Activity
All of the data below is to be returned unaltered.

^^^^^^^^

Menaquinone biosynthesis in Acidilutibacter cellobiosedens JN-28

Genome GCF_004103715.1 (Tissierellia); 3 of 12 orthologous groups present.

- MenH, 2-succinyl-6-hydroxy-2,4-cyclohexadiene-1-carboxylate synthase (COG0596; EC 4.2.99.20): EQM13_RS00795 (WP_071140617.1, 270 aa), EQM13_RS12955 (WP_128752926.1, 255 aa), EQM13_RS15730 (WP_128753173.1, 322 aa), EQM13_RS15860 (WP_128753182.1, 288 aa)
- MenE/FadK, O-succinylbenzoic acid-CoA ligase (COG0318; EC 6.2.1.26): EQM13_RS07830 (WP_255417567.1, 688 aa)
- FadM, 1,4-dihydroxy-2-naphthoyl-CoA hydrolase (COG0824; EC 3.1.2.28): EQM13_RS09700 (WP_206172648.1, 141 aa)
Not found in this genome: MenF (COG1169), MenD (COG1165), MenC (COG1441), MenB (COG0447), MenA (COG1575), MqnA (COG1427), Add (COG1816), MtnN (COG0775), MqnD (COG2107)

^^^^^^^^

Task answer
Menaquinone biosynthesis in Acidilutibacter cellobiosedens JN-28

Genome GCF_004103715.1 (Tissierellia); 3 of 12 orthologous groups present.

- MenH, 2-succinyl-6-hydroxy-2,4-cyclohexadiene-1-carboxylate synthase (COG0596; EC 4.2.99.20): EQM13_RS00795 (WP_071140617.1, 270 aa), EQM13_RS12955 (WP_128752926.1, 255 aa), EQM13_RS15730 (WP_128753173.1, 322 aa), EQM13_RS15860 (WP_128753182.1, 288 aa)
- MenE/FadK, O-succinylbenzoic acid-CoA ligase (COG0318; EC 6.2.1.26): EQM13_RS07830 (WP_255417567.1, 688 aa)
- FadM, 1,4-dihydroxy-2-naphthoyl-CoA hydrolase (COG0824; EC 3.1.2.28): EQM13_RS09700 (WP_206172648.1, 141 aa)
Not found in this genome: MenF (COG1169), MenD (COG1165), MenC (COG1441), MenB (COG0447), MenA (COG1575), MqnA (COG1427), Add (COG1816), MtnN (COG0775), MqnD (COG2107)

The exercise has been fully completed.